One subsystem of GCA_042849935.1 (dienerlab/2026_strain_course), a genome-scale metabolic model of an organism or community that the file does not name: 10 reactions and 2 genes.

1. Acetamide amidohydrolase, EC 3.5.1.4
   H2O + Acetamide → NH3 + Acetate  (cytosol)
   Genes: BAABZL010000001_1_4414
   KEGG R00321; MetaNetX MNXR95815

2. L-Arginine:oxygen 2-oxidoreductase (decarboxylating), EC 1.13.12.1
   O2 + L-Arginine → H2O + CO2 + 4-Guanidinobutanamide  (cytosol)
   Genes: BAABZL010000001_1_72
   KEGG R00559; MetaNetX MNXR106583

3. 4-Guanidinobutanamide amidohydrolase, EC 3.5.1.4
   H2O + 4-Guanidinobutanamide → NH3 + 4-Guanidinobutanoate  (cytosol)
   Genes: BAABZL010000001_1_4414
   KEGG R03180; MetaNetX MNXR95812

4. 4-Guanidinobutanoate amidinohydrolase, EC 3.5.3.7
   H2O + 4-Guanidinobutanoate → GABA + Urea  (cytosol)
   KEGG R01990; MetaNetX MNXR100467

5. 2-phenylacetamide amidohydrolase, EC 3.5.1.4
   H2O + H+ + 2-Phenylacetamide → NH3 + PACT  (cytosol)
   Genes: BAABZL010000001_1_4414
   KEGG R02540; MetaNetX MNXR95813

6. Indole-3-acetamide amidohydrolase, EC 3.5.1.4
   H2O + Indole-3-acetamide → NH3 + Indoleacetate  (cytosol)
   Genes: BAABZL010000001_1_4414
   KEGG R03096; MetaNetX MNXR95814

7. AMID5, EC 3.5.1.4
   H2O + Acrylamide → NH3 + Acrylate  (cytosol)
   Genes: BAABZL010000001_1_4414
   KEGG R05551; MetaNetX MNXR95816

8. Acylamide aminohydrolase, EC 3.5.1.4
   H2O + Benzamide → NH3 + Benzoate  (cytosol)
   Genes: BAABZL010000001_1_4414
   KEGG R05590; MetaNetX MNXR109702

9. Monocarboxylic acid amide amidohydrolase, EC 3.5.1.4
   H2O + Monocarboxylic acid amide → NH3 + Carboxylic acid  (cytosol)
   Genes: BAABZL010000001_1_4414
   KEGG R03909; MetaNetX MNXR108518

10. Nicotinamidase, EC 3.5.1.4
   H2O + Nicotinamide → NH3 + Niacin  (cytosol)
   Genes: BAABZL010000001_1_4414

Genes: BAABZL010000001_1_4414, BAABZL010000001_1_72

Subsystem: L-arginine degradation X (arginine monooxygenase pathway)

──────────

## Work to be completed
Return, without any change, the lines from the one holding "6. Indole-3-acetamide amidohydrolase, EC" through the end of the listing, and only those.

## Solution
6. Indole-3-acetamide amidohydrolase, EC 3.5.1.4
   H2O + Indole-3-acetamide → NH3 + Indoleacetate  (cytosol)
   Genes: BAABZL010000001_1_4414
   KEGG R03096; MetaNetX MNXR95814

7. AMID5, EC 3.5.1.4
   H2O + Acrylamide → NH3 + Acrylate  (cytosol)
   Genes: BAABZL010000001_1_4414
   KEGG R05551; MetaNetX MNXR95816

8. Acylamide aminohydrolase, EC 3.5.1.4
   H2O + Benzamide → NH3 + Benzoate  (cytosol)
   Genes: BAABZL010000001_1_4414
   KEGG R05590; MetaNetX MNXR109702

9. Monocarboxylic acid amide amidohydrolase, EC 3.5.1.4
   H2O + Monocarboxylic acid amide → NH3 + Carboxylic acid  (cytosol)
   Genes: BAABZL010000001_1_4414
   KEGG R03909; MetaNetX MNXR108518

10. Nicotinamidase, EC 3.5.1.4
   H2O + Nicotinamide → NH3 + Niacin  (cytosol)
   Genes: BAABZL010000001_1_4414

Genes: BAABZL010000001_1_4414, BAABZL010000001_1_72

Subsystem: L-arginine degradation X (arginine monooxygenase pathway)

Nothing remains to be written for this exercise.